Synthesis: The Missing Component In Thinking
Synthesis is the combination of components or elements to form a connected whole. It’s about a holistic approach. Synthesis is the opposite of an analysis. In fact, synthesis is the next stage in thinking that comes after analysis. Once you break up something into its components to comprehend, you then reassemble it to see the bigger picture. And the result of seeing the bigger picture is very different from seeing only the effects of the components. Your mind needs to complete the whole process of both analysis and synthesis to stand a chance of getting to know an issue sufficiently.
If you focus only on the components of an issue, then as a consequence your comprehension will be very limited and simply reductionist. You won’t be able to understand the whole, only its separate parts. But reality works as an integrated whole. There are many parts in it, but we experience things, people, processes and phenomena as an integrated and interconnected whole. Nothing ever stands in isolation to its environment. That’s why our minds need both mental approaches, the analysis and synthesis, to complete the intellectual cycle and understand reality.
“Western thinking” has always tended towards more analysis, but less synthesis. Historically, it’s understandable, because civilization coming out of the dark Middle Ages had a lot to learn about the inner workings of nature. And in the Medieval times thinking was heavily influenced by the Greek philosopher Aristotle who can reasonably be called the father of analytical thinking.
In the modern days however, we’re way past that threshold. What we now need more is the synthesising aspect of thinking. What would that mean in practice?
Between Form & Meaning: Analysis & Synthesis at Work
The analytical mind attaches much importance to exact definitions and words. Although exactness is immensely important to avoid a confusion of terms, there is also a risk that you can get stuck with certain labels without realizing that others might be talking about the same thing as you, but using different words. Then, if you can’t recognize the actual meaning behind words, vocabulary or terminology will present an obstacle for your understanding, resulting from a discrepancy between form and meaning. Analysis gets bogged down in terminology and definitions. It often can’t see the forest for the trees. Do you need an example of what I mean?
Take a look at an encyclopaedia. There, you can jump from definition to definition, from author to author and read various descriptions about what has been said about a certain topic by what author at what time. But the actual ideas or meanings or essences behind authors’ statements aren’t extracted or summarised across the board, they are just listed as separate repetitions of what an author has said on a topic in a chronological order. There isn’t any work of synthesis done to extract the actual reality import of those various ideas and thoughts in an encyclopaedia. It’s just an analysis and listing of separate authors about the separate domains of reality.

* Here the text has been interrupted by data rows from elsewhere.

Organism: Mus musculus
Source: Enrichr library HDSigDB Mouse 2021
Set type: gene signatures collected for Huntington's disease research
Resource: https://www.hdinhd.org/

Genes (477):
Mal2, Marchf4, Hs3st4, Adrb1, Foxp2, Svip, Sh3rf2, Ell2, Nexmif, Ube2d3, Cybrd1, Sytl4, Vangl2, Csmd1, Klhl13, Snrpn, Ddx54, Rnf135, Kifc2, Rundc3b, Sfrp2, Ano6, Gpr85, Arpp21, Fras1,
Slc32a1, Rnf19a, Bcl11a, Map4k4, Bbs7, Dynlrb2, Bcat1, Man2a1, Fbxo16, Dlx6, Acsl6, Dipk2a, Hspd1, Kcnip4, Syt13, Dll1, Phyhd1, Trappc6b, Ccdc34, Hook1, Jph4, Slitrk4, Tgfbr3, Cimap1b, Cdh8,
Sh2d5, Asxl1, Prdm16, Bmpr1b, Dnah5, Slc25a23, Jcad, Klf6, Ksr2, Pcp4l1, Plppr5, Akap12, Cacnb4, Homer1, Nudt16, Pde7b, Strip2, Cfap300, Ralgapa2, Glrb, Arrdc4, Nrsn1, Kcnip2, Pcdh20, Yap1,
Krt222, Socs3, Fign, Gabrg1, Kctd4, Dtnbp1, Csrnp3, Ptpn5, Rerg, Gabrb3, Cfap43, Dgke, Tespa1, Ppp4r2, Tmem132b, Arhgap5, Rbfox3, Foxp1, Igdcc4, Stxbp5l, Sgms2, Rell1, Rftn2, Trerf1, Dgki,
Smad9, Adcy1, Klhl5, Fam107b, B3gnt2, Papln, Gskip, Egr1, Glis3, Ptgr2, Cfap126, Arhgef7, Ltn1, Efhb, Sgtb, Sqstm1, Exosc6, C1qc, Klhl29, Acss3, Meg3, Parm1, Far2, Rnf182, B3glct,
Smad5, Pogk, Onecut2, Arl6, Cplx1, Grin2a, Rps6ka6, Rims1, Fbxl16, Jph1, Oprk1, Kcnma1, Hs3st5, Lrp2, Lratd1, Tcf4, Sowahc, Bcl6, Hs6st2, Synpr, Cp, Necab1, Gpr155, Cd36, Hs6st3,
Trmt13, Ddr2, Sytl5, Rnf112, Gopc, Apba1, Dach1, Igfbpl1, Caln1, Camk1d, Ptpn13, Gab1, Smad1, Jph3, Map4, Ston2, Gnb4, Npl, Arpc5l, Pianp, Ablim2, Celf5, Cacna1b, Plcxd2, Phactr2,
Antxr2, Cdc50a, Cpne4, Hace1, Sub1, Slc14a1, Osmr, Yjefn3, Klhl24, Kat2b, Syn2, Arrb1, Rab39b, Dnali1, Spx, Nceh1, Fkbp5, Sorcs1, Ephx4, Dnai4, Tdrd9, Cnih4, Scn4b, Pdk4, Syne1,
Itfg1, Abracl, Cd109, Fam81b, Robo2, Agap2, C1qtnf4, Nbea, Xkr4, Prmt8, Rgs7bp, Sez6l2, Lifr, Nfia, Scn8a, Ms4a7, Trnp1, Flt4, Ankrd44, Tgfb2, Garem1, Crb1, Itpkb, Scn2b, Itpripl2,
Prickle1, Aff3, Ppp1r1a, Maml2, Celf4, Golt1a, Osbpl11, Frmd6, Irf2bp2, Vat1l, Akap5, Prrt1, Slc35d3, Lrrc7, Il17rd, Lats2, Mxra7, Hspb8, Fgf14, Scai, Phf20l1, Daam1, Dtna, Camk4, Sgip1,
Nrxn3, Boc, Kctd15, Ociad2, Lrrn1, Kif5a, Mpp7, Arhgap32, Pax6, Rab9b, Neto1, Kat6a, Brwd1, Rhobtb3, Sphkap, Abhd12b, Dock9, Gabrd, Ola1, Bend6, Prkaa2, Col27a1, Negr1, Ncs1, Bdh2,
Sav1, Bag4, Rgs8, Sez6, Nadk2, Crispld1, Gabrb2, Rassf4, Usp53, Vps13a, Trappc11, Synpo2, Bmp2k, Pdp1, Dio2, Map7d2, Mtus1, Arrdc3, Tmem200b, Tenm2, Tbrg1, Gdap1, Ssbp2, Arhgef26, Vstm2a,
Prrx1, Osbpl8, Tmcc3, Erich3, Shank2, Gucy1a1, Kcna1, Gabra4, Dclk1, Bcl11b, Sema6b, Pgm2l1, Cfap70, Macrod2, Erbin, Pmp2, Plxna4, Ndrg3, Ctxn1, Trps1, Galnt15, Slc7a2, Chrm1, Sowaha, Irag1,
Cflar, Dcc, Msi2, Ypel1, B3gnt5, Fdft1, Lpp, Slc35f3, Ap1s2, Cntnap3, Arglu1, F11r, Tusc3, Smoc2, Glt1d1, Cpne5, Neat1, Pkia, Il17ra, Faxc, Myo5a, Slc25a27, Plekha6, Slc16a9, Cmpk2,
Mzt1, Spata18, Inpp4a, Hipk2, Lix1, Bbx, Epha4, Nphp3, Cnksr2, Npas3, Sall1, Tlnrd1, Unc5a, Rasd2, Dgkh, Lrrc4c, Arhgap26, Ngef, Dach2, Gria2, Map2, Pcdh7, Scn2a, Nfib, Prkag2,
Lrrtm1, Wipf3, Ephb1, Tanc2, Zmat1, Cox7b, Rnf150, Lmbr1, Nedd4l, Coro1c, Camk2n1, Abi3bp, Tmem196, Cyp4x1, Rbfox1, Atp2b2, Arhgap20, Susd4, Ccdc88c, Pitpnm3, Arhgap42, Prkcg, Lrrc4b, Cgnl1, Rab23,
Trim56, Map3k20, Itgb8, Cplx2, Dock5, Elmod1, Ets1, Dtx3l, Ppargc1b, Nebl, Tmem130, Dok6, Wls, Lonrf2, Rbm20, Caps2, Prkcb, Gna13, Epha7, Adcy5, Arhgap18, Agap3, Mkks, Asphd2, Lhfpl3,
Dpp6, Enah, Golim4, Oma1, Jakmip1, Carnmt1, Gpr158, Scaf11, Reps2, Gria3, Ppp4r4, Ppp1r1b, Etnk1, Gfap, Syt4, Svop, Micu3, Gpr137c, Syndig1l, Nxph1, Eif5a2, St8sia3, Ikzf2, Slc2a13, Slc44a1,
Cotl1, B3galnt1, Adam23, Nfix, Cracdl, Unc80, Rassf8, Ube2ql1, B4galt6, Rbms3, Zdhhc23, Pacsin1, Cacna1e, Gng7, Frmpd4, Mpc2, Gabra1, Pwwp2b, Mettl9, Cdk5rap2, Kcnq5, Neto2, Sorbs2, Rfx4, Chst5,
Lnx1, Ifngr1

Set: HD Markers In Human Caudate Nucleus (HG-U133A) E-AFMX-6
Study: E-AFMX-6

On the other hand, a synthesizing mind would proceed differently - it would go much further than analysis. Synthesis would look behind the surface-level words and terminology in search for the actual meanings and references to reality. Then it would summarise (synthesize) those meanings from various authors, recognizing and pointing out when those authors actually meant one and the same thing although using different words and concepts. The newly gained insight on an old topic could then be re-formulated using modern words in a completely new article.
Call For More Synthesis
Analysis and synthesis are roughly speaking two ways of describing two different developmental stages of the mind. The analytical mind breaks up things in order to comprehend the basic reality of concrete objects. The synthesizing mind draws more abstract essences from those analyses to recognize patterns, similarities and reality.
I claim that there is a preponderance of analytical thinking in the Western culture due to historical and cultural reasons, and that we should all start focusing more on synthesizing our experiences. When you actively perform the intellectual inner work based on your observations and thoughts, only then you can learn something valuable about yourself and life. Knowing the parts is not enough. You have to start seeing the bigger picture.